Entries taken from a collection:
- 1,2-Diacyl-sn-glycerol (didodecanoyl, n-C12:0) + ATP → ADP + H+ + 1,2-didodecanoyl-sn-glycerol 3-phosphate in the cytoplasm. diacylglycerol kinase (n-C12:0) (EC 2.7.1.107), encoded by ERR2221333.contigs.RAST.CDS.1535.
- 1,2-Diacyl-sn-glycerol (ditetradecanoyl, n-C14:0) + ATP → ADP + H+ + 1,2-ditetradecanoyl-sn-glycerol 3-phosphate in the cytoplasm. diacylglycerol kinase (n-C14:0) (EC 2.7.1.107), encoded by ERR2221333.contigs.RAST.CDS.1535.
- 1,2-Diacyl-sn-glycerol (ditetradec-7-enoyl, n-C14:1) + ATP → ADP + H+ + 1,2-ditetradec-7-enoyl-sn-glycerol 3-phosphate in the cytoplasm. diacylglycerol kinase (n-C14:1) (EC 2.7.1.107), encoded by ERR2221333.contigs.RAST.CDS.1535.
- 1,2-Diacyl-sn-glycerol (dihexadecanoyl, n-C16:0) + ATP → ADP + H+ + 1,2-dihexadecanoyl-sn-glycerol 3-phosphate in the cytoplasm. diacylglycerol kinase (n-C16:0) (EC 2.7.1.107), encoded by ERR2221333.contigs.RAST.CDS.1535.
- 1,2-Diacyl-sn-glycerol (dihexadec-9-enoyl, n-C16:1) + ATP → ADP + H+ + 1,2-dihexadec-9-enoyl-sn-glycerol 3-phosphate in the cytoplasm. diacylglycerol kinase (n-C16:1) (EC 2.7.1.107), encoded by ERR2221333.contigs.RAST.CDS.1535.
- 1,2-Diacyl-sn-glycerol (dioctadecanoyl, n-C18:0) + ATP → ADP + H+ + 1,2-dioctadecanoyl-sn-glycerol 3-phosphate in the cytoplasm. diacylglycerol kinase (n-C18:0) (EC 2.7.1.107), encoded by ERR2221333.contigs.RAST.CDS.1535.
- 1,2-Diacyl-sn-glycerol (dioctadec-11-enoyl, n-C18:1) + ATP → ADP + H+ + 1,2-dioctadec-11-enoyl-sn-glycerol 3-phosphate in the cytoplasm. diacylglycerol kinase (n-C18:1) (EC 2.7.1.107), encoded by ERR2221333.contigs.RAST.CDS.1535.
- sn-Glycero-3-phosphocholine + H2O → Choline + Glycerol 3-phosphate + H+ in the cytoplasm. Glycerophosphodiester Phosphodiesterase (Glycerophosphocholine) (EC 3.1.4.2, 3.1.4.46), encoded by ERR2221333.contigs.RAST.CDS.71 or ERR2221333.contigs.RAST.CDS.1822.
- sn-Glycero-3-phosphoethanolamine + H2O → Ethanolamine + Glycerol 3-phosphate + H+ in the cytoplasm. Glycerophosphodiester phosphodiesterase (Glycerophosphoethanolamine) (EC 3.1.4.46), encoded by ERR2221333.contigs.RAST.CDS.71 or ERR2221333.contigs.RAST.CDS.1822.
- Glycerophosphoglycerol + H2O → Glycerol 3-phosphate + Glycerol + H+ in the cytoplasm. Glycerophosphodiester phosphodiesterase (Glycerophosphoglycerol) (EC 3.1.4.46), encoded by ERR2221333.contigs.RAST.CDS.71 or ERR2221333.contigs.RAST.CDS.1822.
- 1,2-Dianteisoheptadecanoyl-sn-glycerol + ATP → ADP + H+ + 1,2-dianteisoheptadecanoyl-sn-glycerol 3-phosphate (14-methyl-hexadecanoyl, anteiso-C17) in the cytoplasm. anteisoheptadecanoyl-Diacylglycerol kinase (EC 2.7.1.107), encoded by ERR2221333.contigs.RAST.CDS.1535.
- 1,2-Dianteisopentadecanoyl-sn-glycerol + ATP → ADP + H+ + 1,2-dianteisopentadecanoyl-sn-glycerol 3-phosphate (12-methyl-tetradecanoyl, anteiso-C15) in the cytoplasm. anteisopentadecanoyl-Diacylglycerol kinase (EC 2.7.1.107), encoded by ERR2221333.contigs.RAST.CDS.1535.
- 1,2-Diisoheptadecanoyl-sn-glycerol + ATP → ADP + H+ + 1,2-diisoheptadecanoyl-sn-glycerol 3-phosphate (15-methyl-hexadecanoyl, iso-C17) in the cytoplasm. isoheptadecanoyl-Diacylglycerol kinase (EC 2.7.1.107), encoded by ERR2221333.contigs.RAST.CDS.1535.
- 1,2-Diisohexadecanoyl-sn-glycerol + ATP → ADP + H+ + 1,2-diisohexadecanoyl-sn-glycerol 3-phosphate (14-methyl-pentadecanoyl, iso-C16) in the cytoplasm. isohexadecanoyl-Diacylglycerol kinase (EC 2.7.1.107), encoded by ERR2221333.contigs.RAST.CDS.1535.
- 1,2-Diisopentadecanoyl-sn-glycerol + ATP → ADP + H+ + 1,2-diisopentadecanoyl-sn-glycerol 3-phosphate (13-methyl-tetradecanoyl, iso-C15) in the cytoplasm. isopentadecanoyl-Diacylglycerol kinase (EC 2.7.1.107), encoded by ERR2221333.contigs.RAST.CDS.1535.
- 1,2-Diisotetradecanoyl-sn-glycerol + ATP → ADP + H+ + 1,2-diisotetradecanoyl-sn-glycerol 3-phosphate (12-methyl-tridecanoyl, iso-C14) in the cytoplasm. isotetradecanoyl-Diacylglycerol kinase (EC 2.7.1.107), encoded by ERR2221333.contigs.RAST.CDS.1535.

**What to produce**
Lines after the one containing "- 1,2-Diacyl-sn-glycerol (dioctadec-11-enoyl, n-C18:1)" are left out; every line from the start of the entries through that line is restated word for word.

**Answer below**
- 1,2-Diacyl-sn-glycerol (didodecanoyl, n-C12:0) + ATP → ADP + H+ + 1,2-didodecanoyl-sn-glycerol 3-phosphate in the cytoplasm. diacylglycerol kinase (n-C12:0) (EC 2.7.1.107), encoded by ERR2221333.contigs.RAST.CDS.1535.
- 1,2-Diacyl-sn-glycerol (ditetradecanoyl, n-C14:0) + ATP → ADP + H+ + 1,2-ditetradecanoyl-sn-glycerol 3-phosphate in the cytoplasm. diacylglycerol kinase (n-C14:0) (EC 2.7.1.107), encoded by ERR2221333.contigs.RAST.CDS.1535.
- 1,2-Diacyl-sn-glycerol (ditetradec-7-enoyl, n-C14:1) + ATP → ADP + H+ + 1,2-ditetradec-7-enoyl-sn-glycerol 3-phosphate in the cytoplasm. diacylglycerol kinase (n-C14:1) (EC 2.7.1.107), encoded by ERR2221333.contigs.RAST.CDS.1535.
- 1,2-Diacyl-sn-glycerol (dihexadecanoyl, n-C16:0) + ATP → ADP + H+ + 1,2-dihexadecanoyl-sn-glycerol 3-phosphate in the cytoplasm. diacylglycerol kinase (n-C16:0) (EC 2.7.1.107), encoded by ERR2221333.contigs.RAST.CDS.1535.
- 1,2-Diacyl-sn-glycerol (dihexadec-9-enoyl, n-C16:1) + ATP → ADP + H+ + 1,2-dihexadec-9-enoyl-sn-glycerol 3-phosphate in the cytoplasm. diacylglycerol kinase (n-C16:1) (EC 2.7.1.107), encoded by ERR2221333.contigs.RAST.CDS.1535.
- 1,2-Diacyl-sn-glycerol (dioctadecanoyl, n-C18:0) + ATP → ADP + H+ + 1,2-dioctadecanoyl-sn-glycerol 3-phosphate in the cytoplasm. diacylglycerol kinase (n-C18:0) (EC 2.7.1.107), encoded by ERR2221333.contigs.RAST.CDS.1535.
- 1,2-Diacyl-sn-glycerol (dioctadec-11-enoyl, n-C18:1) + ATP → ADP + H+ + 1,2-dioctadec-11-enoyl-sn-glycerol 3-phosphate in the cytoplasm. diacylglycerol kinase (n-C18:1) (EC 2.7.1.107), encoded by ERR2221333.contigs.RAST.CDS.1535.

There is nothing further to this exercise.